I swear, you people take some strange angles in this debate. I mean, I guess its true; we’ve never defined the criteria for being overweight or formally defined being obese as undesirable – do we really need to? Seriously?

Look, there are two pretty powerful arguments for not reforming the program:

(1) it’s not really being abused to the extent suggested, and
(2) it would be too difficult to reform it.

These are the things that it would interesting and worthwhile to delve into.

Unfortunately, its difficult to read what people are saying about these issues as you have to scroll through pages and pages of blatant and silly mischaracterizations “So you’re saying that they should eat only uncooked beans and dirt from a bucket?” and ridiculous personal attacks “anyone who doesn’t think cookies should be purchased with food stamps has the main goal of making life miserable for poor people.” I really don’t think this adds to the debate.

Sure, and why not insist they only get bread and water? Or perhaps you’ll be so noble to make an exception for fried chicken and watermelon???

Dear god, another one…

Look, I know you don’t really think that the only alternative to junk food is bread and water, so why say it?

And why are you trying to add a racial element to this discussion?

What has happened to this board?

Yes.

However, I don’t accept your assumption that food stamps aren’t intented to buy treats. They’re meant to buy food. Cookies are perhaps inferior food, depending, but they’re still food.

As far as I’m concerned this whole “purpose it was intended” line of argument you are using can do nothing but backfire on you.
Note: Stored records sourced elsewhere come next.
Ligand: PTHLH
Organism: Equus caballus
Protein name: Parathyroid hormone-related protein (Fragment)

Receptors in cell-cell communication lists:
PTH1R: listed by ConnectomeDB2025; inferred from the human pair; PMID 8702701, 9108031
PTH2R: listed by ConnectomeDB2025; inferred from the human pair; PMID 8702701
Protein export - Trachemys scripta elegans (red-eared slider)
KEGG pathway tst03060
Organism: Trachemys scripta elegans (red-eared slider) (Eukaryotes > Animals > Reptiles > Testudines)
Class: Genetic Information Processing > Folding, sorting and degradation

The protein export is the active transport of proteins from the cytoplasm to the exterior of the cell, or to the periplasmic compartment in Gram-negative bacteria. The sec dependent pathway is the general protein export system that transports newly synthesized proteins into or across the cell membrane. The translocation channel is formed from a conserved trimeric membrane protein complex, called the Sec61/SecY complex. The twin-arginine translocation (Tat) pathway is another protein transport system that transports folded proteins in bacteria, archaea, and chloroplasts. Many Tat systems comprise three functionally different membrane proteins, TatA, TatB, and TatC, but TatA and TatE seem to have overlapping functions, with TatA having by far the more important role.

Genes:
- SRP54 (117876438): signal recognition particle 54 kDa protein [K03106; EC 3.6.5.4]
- SEC61A1 (117880265): protein transport protein Sec61 subunit alpha [K10956]
- SEC61A2 (117874595): protein transport protein Sec61 subunit alpha isoform X1 [K10956]
- SEC61B (117872688): protein transport protein Sec61 subunit beta [K09481]
- SEC61G (117872624): protein transport protein Sec61 subunit gamma [K07342]
- SEC62 (117882653): translocation protein SEC62 [K12275]
- SEC63 (117875054): translocation protein SEC63 homolog [K09540]
- HSPA5 (117867249): endoplasmic reticulum chaperone BiP [K09490; EC 5.6.1.10]
- SRP9 (117874507): signal recognition particle 9 kDa protein [K03109]
- SRP14 (117876987): signal recognition particle 14 kDa protein [K03104]
- SRP72 (117877932): signal recognition particle subunit SRP72 [K03108]
- SRP68 (117887820): signal recognition particle subunit SRP68 [K03107]
- SRP19 (117878688): signal recognition particle 19 kDa protein [K03105]
- SRPRA (117868462): signal recognition particle receptor subunit alpha [K13431]
- GET3 (117888416): ATPase GET3 [K01551; EC 7.3.2.7, 7.3.-.-]
- GET4 (117884093): Golgi to ER traffic protein 4 homolog [K23387]
- SGTA (117868750): small glutamine-rich tetratricopeptide repeat-containing protein alpha [K16365]
- GET1 (117867722): guided entry of tail-anchored proteins factor 1 [K22384]
- TMEM208 (117886404): transmembrane protein 208 [K27164]
- SPCS1 (117880714): signal peptidase complex subunit 1 isoform X1 [K12946; EC 3.4.-.-]
- 117875564: signal peptidase complex subunit 1-like [K12946; EC 3.4.-.-]
- 117886153: signal peptidase complex subunit 1-like [K12946; EC 3.4.-.-]
- SPCS2 (117881772): LOW QUALITY PROTEIN: signal peptidase complex subunit 2 [K12947; EC 3.4.-.-]
- SPCS3 (117877956): signal peptidase complex subunit 3 [K12948; EC 3.4.-.-]
- SEC11A (117884265): signal peptidase complex catalytic subunit SEC11A [K13280; EC 3.4.21.89]
- SEC11C (117879217): signal peptidase complex catalytic subunit SEC11C [K13280; EC 3.4.21.89]
- IMMP1L (117877111): mitochondrial inner membrane protease subunit 1 [K09647; EC 3.4.21.-]
- IMMP2L (117876833): mitochondrial inner membrane protease subunit 2 isoform X1 [K09648; EC 3.4.21.-]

In actual fact the government doesn’t care what kind of crap you eat, so long as you eat. A person who lived only on cookies would avoid starvation (though scurvy might be a problem), and thus the purpose of the food stamps would be served. This idea you have that food stamps are meant to put the poor on diets is a product of your own fantasy - or by my guess, your desire to stop having the poor people be happy while on the public dole.

Nope. What other people feed their children is pretty much the definition of Not My Problem, as long as the kids eat something.

Plus you don’t give enough data here anyway. Junk food is expensive, relatively speaking - if a person spent 49% of their food stamps on extremely cost-effective healty ingredients and then buys a cake with the surplus, then the kids could actually still be getting a relatively healthy diet when the dust settled.

Well that’s just begging the question. You can’t measure abuse until you define it, and dispute over that definition has been the bulk of this thread.

My bags from the local food bank always include a book of McDonald’s coupons. Junk food, maybe, but I image that many poor chldren are elated to actually be able to eat at MickeyD’s.

I wonder why the local newspaper doesn’t include the Sunday coupons in food bank packages. I’m going to emal them to suggest it.